*SUPPLIED ENTRIES*
Paper: PMC11488550
Gene lists read by software from the paper's tables and supplementary files (Rummagene). Names were converted to human gene symbols, whatever the organism studied; row order is not kept.

Column: IJPH-53-1332.nxml-Table_2-Name
Genes (9): KIF20A, CCNB1, BIRC5, ASPM, CENPF, CCNB2, NCAPG, CDK1, RRM2
Genes (5): GSTO1, PHOSPHO1, NT5E, COX7A2L, POLR3A
Column: IMO2-3-e70121-s002.xlsx-S2-Unnamed_79

Genes (5): COX7B, PCYT1B, POLR3B, GSTT2B, UPP2
Column: IMO2-3-e70121-s002.xlsx-S2-Unnamed_80

Genes (60): SLC25A13, HSP90AA1, MTHFD2, ACAT1, OSBPL7, AK2, PDK4, ALDH3B1, PAX6, DCN, SLC52A3, PRKAR2B, ACACB, AHCY, RETSAT, PSMB1, RRAGD, SLC2A3, PNPLA4, IDS, ALDH18A1, CASR, LAS1L, ELOVL5, COASY, GSTZ1, SLC19A2, ARSD, CUBN, PRSS3, CSF2RB, IYD, SLC6A7, ADGRF5, DNM2, HS3ST1, DPM1, NFYA, CYP24A1, CPB2, GCLC, PRKACA, RPS20, CD38, NDUFAB1, AKR1B1, MRI1, CD44, COX10, MCCC1, MLXIPL, ST3GAL1, IL4I1, NT5C2, ATXN3, PHKA2, CROT, MTMR7, TSPOAP1, PON1
Column: IMO2-3-e70121-s002.xlsx-S3-Table_3_1

Genes (69): UPP2, IDS, ABHD5, CUBN, GRM6, NADK, ASNS, ELOVL1, AACS, MDH1, SARS1, SREBF1, CMA1, ACSM3, FAH, ST3GAL1, INPP4A, GPC1, PRKACA, MTAP, PPP2CB, GYG2, RBM5, MCCC1, NR1H4, SLC5A5, GDE1, PSMC4, CYP51A1, QDPR, HSP90AA1, SFTPA1, ACACB, SLC46A1, COX15, COQ9, CTH, BCKDHB, PCK1, B4GALT7, ST3GAL6, HEXB, ALDOB, CKM, PDK2, ISL1, PCCB, PRKAG2, SLC25A19, ABCC8, ACP5, RRM2B, CYP26B1, OAT, ABCC1, SLC25A13, MTR, ALOX5, ARSD, GSTO2, VNN1, LMCD1, ACAA1, CREBBP, ABCB1, GCLC, STARD3NL, DCN, LRP2
Column: IMO2-3-e70121-s002.xlsx-S3-Reactome_stored_metabolism-associated_genes_in_82_pathways_source_from_Zhang_et_al_2022_1

Genes (77): PYCR3, AGK, ALDH3A2, FMO3, IDS, SFTPD, GUK1, NUP160, TAS2R8, ALAS1, CTSG, ABCB4, NAALAD2, INPP5A, PSMB1, DLD, CAV1, DPEP1, SLC52A1, UPF1, OXCT1, GNMT, IL4I1, GALC, CTSA, XYLT2, DCN, PHKA1, PRKACB, MTHFD1, ST3GAL1, SLC22A2, ELOVL1, PPP2R1A, RPL26L1, VCAN, ST3GAL6, AKR1B1, ADCY2, CYP46A1, MLX, DGAT2, CUBN, MPC1, RETN, IGF1, PON1, SLC23A2, TP63, SLC19A3, MTMR7, ADIPOR2, COQ5, PCCB, ADA2, MCCC2, SLC6A12, KHK, SI, CPT1A, ASRGL1, HEXB, CREBBP, ABCD1, RDH11, PRSS3, HYAL2, LGMN, CYP26B1, ABCD4, PIK3C2A, TYMP, PTGS2, TXN2, TPO, PSMA4, VNN2
Column: IMO2-3-e70121-s002.xlsx-S3-Table_3_2

Genes (80): PFKFB1, ARSF, GLS, SPR, NDUFAB1, SORD, TPK1, RAB27A, PSME4, ADSS2, CACNA2D2, GAMT, HLCS, CS, ACOT8, IP6K2, CYP24A1, HEXB, PPP2R5D, HAGH, MED24, TBXAS1, RETSAT, SLC2A3, ST6GALNAC1, DBH, PNPLA6, B4GALT7, ELOVL3, OSBPL3, AASS, ACSS3, FOLH1, PCBD1, HAO1, TSPOAP1, PDZD11, WASL, GALC, PANK3, GNB1, CSF2RB, RFK, XYLT2, TIGAR, RPL18, SCLY, GYS1, TAS2R10, SFTPC, THSD7A, SLC34A2, GCK, ABCC2, MTRR, IDS, MTHFD1L, DCN, B4GALT1, PPARD, MAPDA, HMMR, CROT, ABCG2, HSD17B2, TPR, MTR, GZMH, HGD, CYB5R3, PYGM, NMRK2, PRKACA, GPC4, ACOX3, POLR2J, PIK3C2A, AHCY, UBE2I, ACLY
Column: IMO2-3-e70121-s002.xlsx-S3-Reactome_stored_metabolism-associated_genes_in_82_pathways_source_from_Zhang_et_al_2022_2

Paper: PMC13674391 (part 1 of 3)
Source: Rummagene, which extracts columns of genes from supplementary tables. Genes are given as human symbols even where the study used another organism, and not in the table's order.

Genes (5): RBX1, KCTD15, SALL4, CUL3, REN
Column: 41418_2023_1246_MOESM1_ESM.pdf-1-Unnamed_0

Paper: PMC10850099
Column: 41467_2024_52826_MOESM4_ESM.xlsx-S11-Unnamed_98
Genes (7): PKM LGALS1 DAD1 TPM4 LAT FERMT3 CCND3

Column: 41467_2024_52826_MOESM4_ESM.xlsx-S11-Unnamed_99
Genes (5): SPINK2 CST7 SRGN GLIPR1 BST2

Column: 41467_2024_52826_MOESM4_ESM.xlsx-S11-Unnamed_102
Genes (9): TUBA1A EMP3 PLP2 RSL24D1 FKBP5 MT3 PMP22 LGALS1 S100A6

Column: 41467_2024_52826_MOESM4_ESM.xlsx-S11-Unnamed_104
Genes (21): NUCLEOLIN ZBTB38 MT-ND6 EIF5B EPRS1 MLEC ANKRD12 TTC3 PNISR CFLAR LUC7L3 PRRC2C RRBP1 UBXN4 EIF3A DDX24 BPTF KMT2A ATRX GOLGB1 IRF4

Column: 41467_2024_52826_MOESM4_ESM.xlsx-S11-Unnamed_105
Genes (5): PTTG1 CKS2 HMGB2 ARL6IP1 CENPA

Column: 41467_2024_52826_MOESM4_ESM.xlsx-S11-Unnamed_106
Genes (5): DUT HMGB2 DNAJC9 MCM6 MCM3

Column: 41467_2024_52826_MOESM4_ESM.xlsx-S11-Unnamed_107
Genes (18): ATP5MC3 HSPD1 LSM4 SNRPD1 MIF RANBP1 ATP5MC1 HMGB2 RAN UQCRQ ANP32B DUT TPI1 SLIRP ERH NME1 SNRPF H2AZ1

Column: 41467_2024_52826_MOESM4_ESM.xlsx-S11-Unnamed_108
Genes (16): SMCHD1 TRIP11 RIF1 SMARCA5 GOLGB1 RANBP2 PHF3 PAXBP1 KMT2A MT-ND6 NRDC ARGLU1 MACF1 BAZ1B SUZ12 SPAG9

Column: 41467_2024_52826_MOESM4_ESM.xlsx-S11-Unnamed_109
Genes (6): DDIT4 HSPH1 CITED2 CDKN1A FOSB DNAJA1

Column: 41467_2024_52826_MOESM4_ESM.xlsx-S11-Unnamed_110
Genes (5): S100A10 VIM DDIT4 FAM162A LDHA

Column: 41467_2024_52826_MOESM4_ESM.xlsx-S11-Unnamed_112
Genes (11): SSB PSME2 PRDX2 IMPDH2 PSMA3 PDIA3 PSMA4 PRDX1 CCT8 RTCB ECH1

Column: 41467_2024_52826_MOESM4_ESM.xlsx-S11-Unnamed_113
Genes (9): MLEC OSTC PPIB MYDGF TMED9 HSP90B1 CALR RRBP1 PDIA3

Column: 41467_2024_52826_MOESM4_ESM.xlsx-S11-Unnamed_114
Genes (6): EPRS1 PDIA3 EPCAM HSP90B1 PPIB OS9

Column: 41467_2024_52826_MOESM4_ESM.xlsx-S11-Unnamed_115
Genes (5): PPP1R14B IMPDH2 CCNG1 RSL1D1 NME1

Column: 41467_2024_52826_MOESM4_ESM.xlsx-S11-Unnamed_117
Genes (7): FLNA ITGAV ITGB1 EMP3 CDKN1A LGALS1 VIM

Column: 41467_2024_52826_MOESM4_ESM.xlsx-S11-Unnamed_118
Genes (16): S100A6 EZR LMNA S100A11 TAGLN2 CRIP2 TUBA1A S100A4 VIM EMP3 S100A10 FLNA IFI27 HSPB1 LGALS1 CRIP1

Column: 41467_2024_52826_MOESM4_ESM.xlsx-S11-Unnamed_119
Genes (7): LMNA CLIC4 VMP1 BCAT1 SLC4A7 CAMK2D VIM

Column: 41467_2024_52826_MOESM4_ESM.xlsx-S11-Unnamed_122
Genes (17): LDHA DDX21 NHP2 RANBP1 ATP5MC1 NME1 CCT2 GNL3 ODC1 NIFK PPA1 NOP58 SLIRP HSPD1 RAN SNRPD1 NUCLEOLIN

Column: 41467_2024_52826_MOESM4_ESM.xlsx-S11-Unnamed_123
Genes (17): UQCR10 ATP5MC1 NDUFS6 NME1 NHP2 LGALS1 APRT NDUFS5 COX7B NDUFAB1 NDUFC1 COA3 SLIRP TMEM258 ATP5MK SNRPF NDUFA12

Column: 41467_2024_52826_MOESM4_ESM.xlsx-S11-Unnamed_131
Genes (10): CASP3 LMNA EPCAM TMEM14C REXO2 PRDX2 S100A6 TFRC MPC2 CAST

Column: 41467_2024_52826_MOESM4_ESM.xlsx-S11-Unnamed_132
Genes (7): PKM DAD1 LGALS1 FERMT3 CCND3 FYB1 LAT

Column: 41467_2024_52826_MOESM4_ESM.xlsx-S11-Unnamed_133
Genes (5): ITM2C GLIPR1 BST2 CST7 SRGN

Column: 41467_2024_52826_MOESM4_ESM.xlsx-S11-Unnamed_136
Genes (8): MT3 PMP22 FKBP5 LGALS1 TUBA1A EMP3 S100A6 DDIT4

Column: 41467_2024_52826_MOESM4_ESM.xlsx-S11-Unnamed_138
Genes (20): ZBTB38 ANKRD12 IRF4 NUCLEOLIN MLEC EIF3A TTC3 LUC7L3 EPRS1 GOLGB1 PNISR KMT2A CFLAR RRBP1 DDX24 ATRX MT-ND6 UTRN PRRC2C EIF5B

Column: 41467_2024_52826_MOESM4_ESM.xlsx-S11-Unnamed_162
Genes (24): SNRPE TUBA1B HMGN2 NME1 SUMO2 UQCRQ SNRPG SNRPF RANBP1 MIF RAN ERH HMGN1 SLC25A5 SNRPD3 SNRPD1 LSM4 HSPD1 HSPE1 YBX1 ANP32B SNRPB COX5A ATP5MC1

Column: 41467_2024_52826_MOESM4_ESM.xlsx-S11-Unnamed_165
Genes (13): IMPDH2 PRDX1 PSME2 CCT8 CCT7 PSMA4 HSPA5 EIF4A1 PSMB6 PGK1 EIF3I PRMT1 CCT5

Column: 41467_2024_52826_MOESM4_ESM.xlsx-S11-Unnamed_166
Genes (6): SDF2L1 MANF PDIA6 CALR PDIA4 HSPA5

Column: 41467_2024_52826_MOESM4_ESM.xlsx-S11-Unnamed_168
Genes (10): MYC SRM RSL1D1 TKT EIF3D IMPDH2 NME1 FBL APEX1 AHCY

Column: 41467_2024_52826_MOESM4_ESM.xlsx-S11-Unnamed_173
Genes (39): NOLC1 SNRPD1 RAN MRTO4 NUCLEOLIN DCTPP1 GNL3 TIMM13 NME1 PHB1 NHP2 PA2G4 PPA1 LDHA EBNA1BP2 C1QBP HSPD1 TOMM40 NOP58 NOP56 CCT2 CCT5 PRMT1 ATP5MC1 GPATCH4 BZW2 CYCS NOP16 PNO1 DKC1 FKBP4 RANBP1 RUVBL1 MYC DDX21 MRPL12 EIF5A SRM HSPE1

Column: 41467_2024_52826_MOESM4_ESM.xlsx-S11-Unnamed_174
Genes (11): ATP5MC1 LSM7 NDUFA12 SNRPF NOP10 SNRPG NHP2 PFDN2 NME1 UQCR10 SNRPD2

Column: 41467_2024_52826_MOESM4_ESM.xlsx-S11-Unnamed_182
Genes (6): PDIA4 HNRNPU EPRS1 MEF2C NUCLEOLIN EIF5B

Column: 41467_2024_52826_MOESM4_ESM.xlsx-S11-Unnamed_183
Genes (15): CDCA8 ARL6IP1 HMMR CKS2 HMGB2 CCNB2 NUSAP1 CDK1 STMN1 BIRC5 UBE2C CENPA TUBA1B CKS1B TOP2A

Column: 41467_2024_52826_MOESM4_ESM.xlsx-S11-Unnamed_184
Genes (13): RRM2 RRM1 DUT MCM3 GMNN HMGB2 TYMS CDK1 UHRF1 TK1 HELLS MCM5 MCM7

Column: 41467_2024_52826_MOESM4_ESM.xlsx-S11-Unnamed_185
Genes (26): SNRPD3 TK1 ERH TPI1 MIF SNRPD1 H2AZ1 ATP5MC3 HNRNPA2B1 HSPE1 CKS1B COX5A DUT TUBA1B HMGB2 HSPD1 ANP32B STMN1 RANBP1 NME1 SNRPF RAN SNRPE TYMS SLIRP MCM7

Column: 41467_2024_52826_MOESM4_ESM.xlsx-S11-Unnamed_190
Genes (6): PRDX2 PRDX1 IMPDH2 PSME2 CCT8 SSB

Column: 41467_2024_52826_MOESM4_ESM.xlsx-S11-Unnamed_195
Genes (10): LMNA S100A4 CRIP1 S100A10 VIM S100A11 STMN1 S100A6 IFI27 LGALS1

Column: 41467_2024_52826_MOESM4_ESM.xlsx-S11-Unnamed_199
Genes (21): NOLC1 LDHA SLIRP RANBP1 NOP58 CCT2 PPA1 PA2G4 C1QBP ODC1 RAN NIFK HSPE1 RUVBL1 NHP2 SNRPD1 HSPD1 NME1 GNL3 NUCLEOLIN DKC1

Column: 41467_2024_52826_MOESM4_ESM.xlsx-S11-Unnamed_200
Genes (11): SNRPF NME1 LGALS1 SLIRP NDUFS6 NDUFS5 NHP2 UQCR10 ATP5MK NDUFAB1 APRT

Column: 41467_2024_52826_MOESM4_ESM.xlsx-S11-Unnamed_206
Genes (6): CASP3 S100A6 TFRC EPCAM PRDX2 LMNA

Column: 41467_2024_52826_MOESM4_ESM.xlsx-S11-Unnamed_214
Genes (7): GADD45B IRF1 KLF6 DUSP1 PPP1R15A FOSB ID2

Column: 41467_2024_52826_MOESM4_ESM.xlsx-S11-Unnamed_220
Genes (5): S100A10 ANXA2 KLF6 LGALS1 IFI27

Column: 41467_2024_52826_MOESM4_ESM.xlsx-S11-Unnamed_234
Genes (5): BIN2 LAT LGALS1 PIM1 FYB1

Column: 41467_2024_52826_MOESM4_ESM.xlsx-S11-Unnamed_235
Genes (5): HOPX KLF6 ZFP36L2 CST7 ITM2C

Column: 41467_2024_52826_MOESM4_ESM.xlsx-S11-Unnamed_244
Genes (26): NFKBIA ID2 IER3 NFKBIZ IRF1 GADD45B FOS ID1 KLF6 IER2 TRIB1 ZFP36 EGR1 SAT1 MCL1 JUN TOB1 PPP1R15A BTG2 RHOB SOCS3 FOSB DUSP1 CCNL1 JUNB CXCL2

Column: 41467_2024_52826_MOESM4_ESM.xlsx-S11-Unnamed_246
Genes (9): CEBPB BTG1 GADD45B GADD45A MAP1LC3B PPP1R15A UPP1 TXNIP XBP1

Column: 41467_2024_52826_MOESM4_ESM.xlsx-S11-Unnamed_253
Genes (11): S100A6 KLF6 MYADM PLP2 LGALS3 FLNA RAB11FIP1 ISG15 S100A11 ANXA1 ANXA2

*WORK TO BE COMPLETED*
Find every line of the data above that holds the word "SRGN", then state how many there are and nothing else.

*SOLUTION*
2